Trigg describes seeing six men to a room, 20 in total, in a facility the size of a suburban home – albeit one surrounded by 14 foot steel fences.

“They are in appalling conditions with nothing to do, absolutely nothing to do except to watch the television. And some of them are mentally ill in my view, or certainly deeply disturbed.”

Doctors and advocates have recorded multiple instances of chronic self harm and suicide attempts in the facilities where New Zealanders await deportation.

Conditions at Maribyrnong, where researchers at Monash University believe another unidentified New Zealander was found dead in March, 2017, are notoriously severe.

“Maribyrnong detention centre is known for its brutality and for its complete hostility towards detainees,” says Filipa Payne, New Zealand-based founder of advocacy group Iwi n Aus.

“While I was there I visited people that I had met before in other detention centres, and I can tell you that every single person that I saw in Melbourne, their mental health was deteriorating rapidly.”

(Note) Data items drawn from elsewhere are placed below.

L-methionine biosynthesis via salvage pathway in Pseudomonas savastanoi pv. phaseolicola (strain 1448A / Race 6) (Pseudomonas syringae pv. phaseolicola (strain 1448A / Race 6))

Class: Amino-acid biosynthesis

Sub-pathway: L-methionine from S-methyl-5-thio-alpha-D-ribose 1-phosphate
Step 1 of 6: Methylthioribose-1-phosphate isomerase, gene mtnA (PSPPH_3668), UniProt Q48FM6, EC 5.3.1.23
  5-(methylsulfanyl)-alpha-D-ribose 1-phosphate = 5-(methylsulfanyl)-D-ribulose 1-phosphate [RHEA:19989]
  Function: Catalyzes the interconversion of methylthioribose-1-phosphate (MTR-1-P) into methylthioribulose-1-phosphate (MTRu-1-P).
  Evidence for the pathway: by sequence model
Step 2 of 6: Methylthioribulose-1-phosphate dehydratase, gene mtnB (PSPPH_1814), UniProt Q48KM8, EC 4.2.1.109
  5-(methylsulfanyl)-D-ribulose 1-phosphate = 5-methylsulfanyl-2,3-dioxopentyl phosphate + H2O [RHEA:15549]
  Cofactors: Zn(2+)
  Evidence for the pathway: by sequence model
Step 3 of 6: Enolase-phosphatase E1, gene mtnC (PSPPH_1816), UniProt Q48KM6, EC 3.1.3.77
  5-methylsulfanyl-2,3-dioxopentyl phosphate + H2O = 1,2-dihydroxy-5-(methylsulfanyl)pent-1-en-3-one + phosphate [RHEA:21700]
  Cofactors: Mg(2+)
  Function: Bifunctional enzyme that catalyzes the enolization of 2,3-diketo-5-methylthiopentyl-1-phosphate (DK-MTP-1-P) into the intermediate 2-hydroxy-3-keto-5-methylthiopentenyl-1-phosphate (HK-MTPenyl-1-P), which is then dephosphorylated to form the acireductone 1,2-dihydroxy-3-keto-5-methylthiopentene (DHK-MTPene).
  Evidence for the pathway: by sequence model
Step 4 of 6: Enolase-phosphatase E1, gene mtnC (PSPPH_1816), UniProt Q48KM6, EC 3.1.3.77
  5-methylsulfanyl-2,3-dioxopentyl phosphate + H2O = 1,2-dihydroxy-5-(methylsulfanyl)pent-1-en-3-one + phosphate [RHEA:21700]
  Cofactors: Mg(2+)
  Evidence for the pathway: by sequence model
Step 5 of 6: Acireductone dioxygenase, gene mtnD (PSPPH_1815), UniProt Q48KM7, EC 1.13.11.54, 1.13.11.53
  1,2-dihydroxy-5-(methylsulfanyl)pent-1-en-3-one + O2 = 3-(methylsulfanyl)propanoate + CO + formate + 2 H(+) [RHEA:14161]
  1,2-dihydroxy-5-(methylsulfanyl)pent-1-en-3-one + O2 = 4-methylsulfanyl-2-oxobutanoate + formate + 2 H(+) [RHEA:24504]
  Cofactors: Fe(2+), Ni(2+)
  Function: Catalyzes 2 different reactions between oxygen and the acireductone 1,2-dihydroxy-3-keto-5-methylthiopentene (DHK-MTPene) depending upon the metal bound in the active site. Fe-containing acireductone dioxygenase (Fe-ARD) produces formate and 2-keto-4-methylthiobutyrate (KMTB), the alpha-ketoacid precursor of methionine in the methionine recycle pathway. Ni-containing acireductone dioxygenase (Ni-ARD) produces methylthiopropionate, carbon monoxide and formate, and does not lie on the methionine recycle pathway.
  Evidence for the pathway: by sequence model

In another case in Western Australia, a 17-year-old New Zealand citizen was held in the notorious Intensive Support Unit at youth facility Banksia Hill for more than 300 days after a riot squad shut down a ‘disturbance’. Advocates say the boy, who remains at the facility, began to self harm, and has asked his family to stop visiting due to embarrassment. His mum describes him as defeated. He will be deported upon release, despite having moved to Australia when he was 10.

New Zealand citizen Robert Peihopa. Image: Facebook.

The callous treatment of detainees extends to their families, too. In April, 2016, New Zealand citizen Robert Peihopa was found dead after a fight in a CCTV blindspot at Villawood’s Blaxland compound. The coroner ruled he had suffered a fatal heart attack likely triggered by emotional and physical distress, and his use of methamphetamine earlier that day. Peihopa, 42, had lived in Australia since he was 15. He had four children and died alone in detention almost a year after serving out his prison sentence. Neither the Australian authorities nor Serco called his family on the day Robert died. Hera Peihopa, Robert’s mother, first learned of her son’s death via text messages from other detainees. She says Serco “doesn’t give a damn” about the men under their control, and had put her son under the supervision of inadequately trained staff.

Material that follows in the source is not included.